DEP Down Part 2: Why is DEP failing?
In the first part of the series “DEP Down”, we discussed how DEP (Data Execution Prevention) is not always enabled on the application targeted by attackers. When it is enabled, it can be defeated in a number of ways:
- Return-to-libc attacks
These attacks, while normally limited to simple system commands, will always evade DEP as code will never execute from non-executable memory.
- Resetting the NX bit on the protected page to allow execution
Exploit code can accomplish this by calling the VirtualProtect API passing in the address of malicious code and specifying PAGE_READ_WRITE_EXECUTE.
- Disabling DEP for current process
An attacker could call SetProcessDEPPolicy (supported on Windows XP SP3, Vista SP1 and Windows 2008) to disable DEP for the current process with the caveat that it can be accomplished only if the process has not called this function itself.
Another way to accomplish this is by calling the NtSetInformationProcess API to disable DEP on the current process. A good article explaining this bypass can be found here.
- Allocating new writable and executable memory then copying the shellcode payload to it and jumping to it
- Copying the shellcode to an already existing writable memory area and jumping to it
But how would an attacker be able to do any of the above if DEP will not let it execute in the first place? The answer lies in using a technique known as ROP (Return Oriented Programming). In a nutshell, ROP is a very clever way of using pieces of already existing code (called snippets or gadgets) from the current process and chaining them together in order to disable DEP (or perform other nefarious actions).
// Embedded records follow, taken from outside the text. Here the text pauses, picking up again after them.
One subsystem of modelBCMVA (27410/27410-2020-group-project-group-7_vibrio-natriegens), a genome-scale metabolic model of Vibrio natriegens NBRC 15636 = ATCC 14048 = DSM 759: 6 reactions and 3 genes.
The model file names no subsystems; reactions are grouped by the subsystem or pathway that their identifiers have in BiGG, VMH, KEGG or MetaCyc.

- Acetyl-CoA + Decanoyl CoA <-> 3-Oxododecanoyl-CoA + CoA in the cytosol. Acetyl CoA C acyltransferase  decanoyl CoA (EC 2.3.1.16), no gene assigned.
- Acetyl-CoA + Dodecanoyl CoA n C120CoA <-> 3-Oxotetradecanoyl-CoA + CoA in the cytosol. Acetyl CoA C acyltransferase  dodecanoyl CoA, no gene assigned.
- O2 + 2 2-Methylbutanoyl-CoA -> 2 H2O + 2 Trans-2-Methylbut-2-enoyl-CoA in the cytosol. Acyl CoA dehydrogenase  2 methylbutnoyl CoA (EC 1.3.99.2), encoded by WP_020333787.1.
- NAD+ + Decanoyl CoA <-> Trans-Dec-2-enoyl-CoA + H+ + NADH in the cytosol. Acyl CoA dehydrogenase  decanoyl CoA (EC 1.1.1, 1.3.99.3), encoded by WP_020336012.1.
- NAD+ + Dodecanoyl CoA n C120CoA <-> H+ + NADH + Trans Dodec 2 enoyl CoA in the cytosol. Acyl CoA dehydrogenase  dodecanoyl CoA, encoded by WP_020336012.1.
- Acetyl-CoA + 17 H+ + 6 Malonyl-CoA + 12 NADPH -> 6 CO2 + 7 CoA + 5 H2O + 12 NADP+ + Tetradecanoate (n-C14:0) in the cytosol. B-ketoacyl synthetase (n-C14:0) (EC 2.3.1.41), encoded by WP_020334842.1.

Genes: WP_020333787.1, WP_020336012.1, WP_020334842.1

Subsystem: Lipids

Without going into the details of ROP (although we do recommend reading the document linked above as well as Dino Dai Zovi’s excellent presentation), we should point out that there is one additional requirement for ROP to succeed: module(s) from which code will be “borrowed” must be loaded at predictable and consistent locations. And that is exactly what used to happen until ASLR (Address Space Layout Randomization) came around.
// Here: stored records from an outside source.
cutin biosynthesis

Organism: Prunus avium
Source: SweetcherryCyc enzyme list, placed on PMN pathways by enzyme name (computationally predicted pathway/genome database)

Reactions in order:
1. oleoyl-CoA + H2O => H+ + oleate + coenzyme A (EC 3.1.2.2; RXN-9666)
   no enzyme is linked to this step in the database
2. oleate + dioxygen + a reduced [NADPH-hemoprotein reductase] => 18-hydroxyoleate + an oxidized [NADPH-hemoprotein reductase] + H2O (EC 1.14.14.80; RXN-16400)
   no enzyme is linked to this step in the database
3. 18-hydroxyoleate + NADP+ => 18-oxo-oleate + NADPH + H+ (EC 1.1.1; RXN-16416)
   enzyme: 18-hydroxyoleate dehydrogenase, encoded by PAV_SC0000689.1_G020.1.MK, PAV_SC0000107.1_G390.1.MK, PAV_SC0001405.1_G400.1.MK, PAV_SC0000220.1_G1320.1.MK, PAV_CO4036113.1_G010.1.BR
4. 18-oxo-oleate + NADP+ + H2O => α,ω-9Z-octadecenedioate + NADPH + 2 H+ (EC 1.2.1; RXN-16417)
   no enzyme is linked to this step in the database
5. a hydroperoxy-fatty-acyl-[lipid] + oleate => 9,10-epoxystearate + a hydroxy-fatty-acyl-[lipid] (EC 1.11.2.3; RXN-9804)
   no enzyme is linked to this step in the database
   follows step 1
6. 9,10-epoxystearate + dioxygen + a reduced [NADPH-hemoprotein reductase] => 9,10-epoxy-18-hydroxystearate + H2O + an oxidized [NADPH-hemoprotein reductase] (EC 1.14.14.80; RXN-9805)
   no enzyme is linked to this step in the database
7. a hydroperoxy-fatty-acyl-[lipid] + 18-hydroxyoleate => 9,10-epoxy-18-hydroxystearate + a hydroxy-fatty-acyl-[lipid] (EC 1.11.2.3; RXN-1064)
   no enzyme is linked to this step in the database
   follows step 2
8. 9,10-epoxy-18-hydroxystearate + H2O => 9,10,18-trihydroxystearate (EC 3.3.2; RXN-1065)
   no enzyme is linked to this step in the database
   follows step 6
9. 9,10-epoxystearate + H2O => (9R,10S)-dihydroxystearate (EC 3.3.2; RXN-9806)
   no enzyme is linked to this step in the database
   follows step 5
10. (9R,10S)-dihydroxystearate + dioxygen + a reduced [NADPH-hemoprotein reductase] => 9,10,18-trihydroxystearate + H2O + an oxidized [NADPH-hemoprotein reductase] (EC 1.14.14.80; RXN-9807)
   no enzyme is linked to this step in the database
11. palmitoyl-CoA + H2O => H+ + palmitate + coenzyme A (EC 3.1.2.2; PALMITOYL-COA-HYDROLASE-RXN)
   enzyme: palmitoyl-CoA thioesterase, encoded by PAV_SC0000893.1_G330.1.BR, PAV_SC0000102.1_G470.1.MK, PAV_SC0000102.1_G540.1.BR, PAV_SC0001118.1_G040.1.MK, PAV_SC0001118.1_G050.1.MK, PAV_SC0001243.1_G280.1.BR
12. palmitate + dioxygen + a reduced [NADPH-hemoprotein reductase] => 16-hydroxypalmitate + an oxidized [NADPH-hemoprotein reductase] + H2O (EC 1.14.14.80; RXN-16398)
   no enzyme is linked to this step in the database
13. 16-hydroxypalmitate + NADP+ => H+ + 16-oxo-palmitate + NADPH (EC 1.1.1; RXN-9802)
   enzyme: 16-hydroxypalmitate dehydrogenase, encoded by PAV_SC0000689.1_G020.1.MK, PAV_SC0000107.1_G390.1.MK, PAV_SC0001405.1_G400.1.MK, PAV_SC0000220.1_G1320.1.MK, PAV_CO4036113.1_G010.1.BR
14. 16-oxo-palmitate + NADP+ + H2O => 2 H+ + hexadecanedioate + NADPH (EC 1.2.1; RXN-9803)
   no enzyme is linked to this step in the database
15. 16-hydroxypalmitate + coenzyme A + ATP => 16-hydroxypalmitoyl-CoA + diphosphate + AMP (EC 6.2.1.3; RXN-16389)
   no enzyme is linked to this step in the database
   follows step 12
16. 16-hydroxypalmitoyl-CoA + NADPH + dioxygen + H+ => 10,16-dihydroxypalmitoyl-CoA + NADP+ + H2O (EC 1.14.13; RXN-1062)
   no enzyme is linked to this step in the database

Genes (11): PAV_SC0000689.1_G020.1.MK, PAV_SC0000107.1_G390.1.MK, PAV_SC0001405.1_G400.1.MK, PAV_SC0000220.1_G1320.1.MK, PAV_CO4036113.1_G010.1.BR, PAV_SC0000893.1_G330.1.BR, PAV_SC0000102.1_G470.1.MK, PAV_SC0000102.1_G540.1.BR, PAV_SC0001118.1_G040.1.MK, PAV_SC0001118.1_G050.1.MK, PAV_SC0001243.1_G280.1.BR

Identifier: PWY-321
Synonyms: cutin monomer biosynthesis
Pathway class: Epidermal Structures; Fatty Acid and Lipid Biosynthesis
Evidence in the reference record: experimental
References: PMID 18440267, 11493698, 17868380, 16404574

Summary (from the reference record of this pathway):
Above-ground epidermal surfaces of vascular plants are covered by a lipophilic layer known as the cuticle. The cuticle functions as a barrier to control the movement of gas, water and solute, as well as plant pathogens. Plant cuticles are composed of cutin and cuticular wax. Cutin is a polymer comprised of cutin monomers that are attached to each other by an ester linkage. Cutin monomers include C16 and C18 fatty acids and their derivatives, and glycerol. Among the fatty acid derivatives, ω-hydroxy-, polyhydroxy-, and epoxy-fatty acids are typical cutin monomers. α,ω-dicarboxylic acids are signatures of suberin (see suberin monomers biosynthesis), and are generally found in trace level in cutin. However, they count for more than 50% of cutin monomers in Arabidopsis. Among the enzymes characterized for the pathway, the Arabidopsis CYP86A8 and CYP94C1 both catalyze ω:-hydroxylation of fatty acids. However they displayed distinct substrate specificities. While, CYP86A8 was capable hydroxylate palmitate and stearate, but not expoxy fatty acids[PMID 11493698], CYP94C1 more effectively metabolized the latter[PMID 17868380]. A CYP P450 activity detected in soybean also had preference towards fatty acid epoxides.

ASLR will throw a wrench in the wheel by randomizing the location where modules load and by doing so, it makes it impossible to reliably find where to jump in a ROP chain. The problem with ASLR is that it is an opt-in feature by default (it can be forced set to always on via registry) and all it takes is one module to be compiled by the vendor without the /DYNAMICBASE linker flag to provide enough ROPe to hang yourself (pun intended).
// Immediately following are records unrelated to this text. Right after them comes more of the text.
Arginine biosynthesis - Oscillibacter hominis
KEGG pathway ohi00220
Organism: Oscillibacter hominis (Prokaryotes > Bacteria > Clostridia > Oscillibacter)
Only part of this genome's gene assignments is listed here.
Class: Metabolism > Amino acid metabolism

## Ornithine-ammonia cycle (module M00978, partly present)
Step 1: Ammonia => L-Glutamine. Reaction R00253. No gene of this genome is placed on this step.
Step 2: L-Glutamine => Carbamoyl phosphate. 2 ATP + L-Glutamine + HCO3- + H2O <=> 2 ADP + Orthophosphate + L-Glutamate + Carbamoyl phosphate (R00575, EC 6.3.5.5). Catalysed by carbamoyl-phosphate synthase large subunit: carB (H8790_12610); carbamoyl-phosphate synthase small subunit: carA (H8790_12615).
Step 3: Carbamoyl phosphate => L-Citrulline. Carbamoyl phosphate + L-Ornithine <=> Orthophosphate + L-Citrulline (R01398, EC 2.1.3.3). Catalysed by ornithine carbamoyltransferase: argF (H8790_00030), argF (H8790_13730).
Step 4: L-Citrulline => N-(L-Arginino)succinate. Reaction R01954. No gene of this genome is placed on this step.
Step 5: N-(L-Arginino)succinate => L-Arginine. N-(L-Arginino)succinate <=> Fumarate + L-Arginine (R01086, EC 4.3.2.1). Catalysed by argininosuccinate lyase: argH (H8790_00025).
Step 6: L-Arginine => CO2 + Ammonia. Reaction R13308. No gene of this genome is placed on this step.

## Further reactions
  N-Acetyl-L-glutamate => N-Acetyl-L-glutamate 5-phosphate. ATP + N-Acetyl-L-glutamate <=> ADP + N-Acetyl-L-glutamate 5-phosphate (R02649, EC 2.7.2.8). Catalysed by acetylglutamate kinase: argB (H8790_08330).
  N-Acetyl-L-glutamate 5-phosphate => N-Acetyl-L-glutamate 5-semialdehyde. N-Acetyl-L-glutamate 5-semialdehyde + Orthophosphate + NADP+ <=> N-Acetyl-L-glutamate 5-phosphate + NADPH + H+ (R03443, EC 1.2.1.38). Catalysed by N-acetyl-gamma-glutamyl-phosphate reductase: argC (H8790_08340).
  L-Glutamate <=> Ammonia. L-Glutamate + NADP+ + H2O <=> 2-Oxoglutarate + Ammonia + NADPH + H+ (R00248, EC 1.4.1.4). Catalysed by glutamate dehydrogenase (NADP+): gdhA (H8790_03070).
  L-Arginine <=> L-Citrulline. L-Arginine + H2O <=> L-Citrulline + Ammonia (R00552, EC 3.5.3.6). Catalysed by arginine deiminase: arcA (H8790_13725).
  L-Glutamine => Ammonia. L-Glutamine + H2O <=> L-Glutamate + Ammonia (R00256, EC 3.5.1.2, 6.3.5.5). Catalysed by glutaminase: glsA (H8790_12005); carbamoyl-phosphate synthase large subunit: carB; carbamoyl-phosphate synthase small subunit: carA.
  2-Oxoglutarate => L-Glutamate. L-Aspartate + 2-Oxoglutarate <=> Oxaloacetate + L-Glutamate (R00355, EC 2.6.1.1). Catalysed by aspartate aminotransferase: H8790_08825.

## Modules complete in this genome
  Ornithine biosynthesis, glutamate => ornithine (M00028)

A classic example of such an exploit, and maybe the first, was the LibTiff Adobe Reader exploit. The exploit makes use of one Adobe DLL which did not use ASLR (BIB.dll) from which it managed to “borrow” enough code to allocate executable memory, copy the payload to it, and then jump to it. Pretty impressive, right?
The weak point in this case was the memory where the code was copied was left as PAGE_READ_WRITE_EXECUTE (it needed the WRITE access to be able to copy to it in the first place). That is enough information for a security product capable of tracking where code is being executed from to detect foul play. Knowing that Adobe Reader is not supposed to execute from writable memory (even if marked as executable) is a dead giveaway.
To recap, DEP is a great security measure offered by Windows to defend against attacks exploiting buffer overflow vulnerabilities – especially when used with ASLR – however it is not invulnerable and additional security is still needed.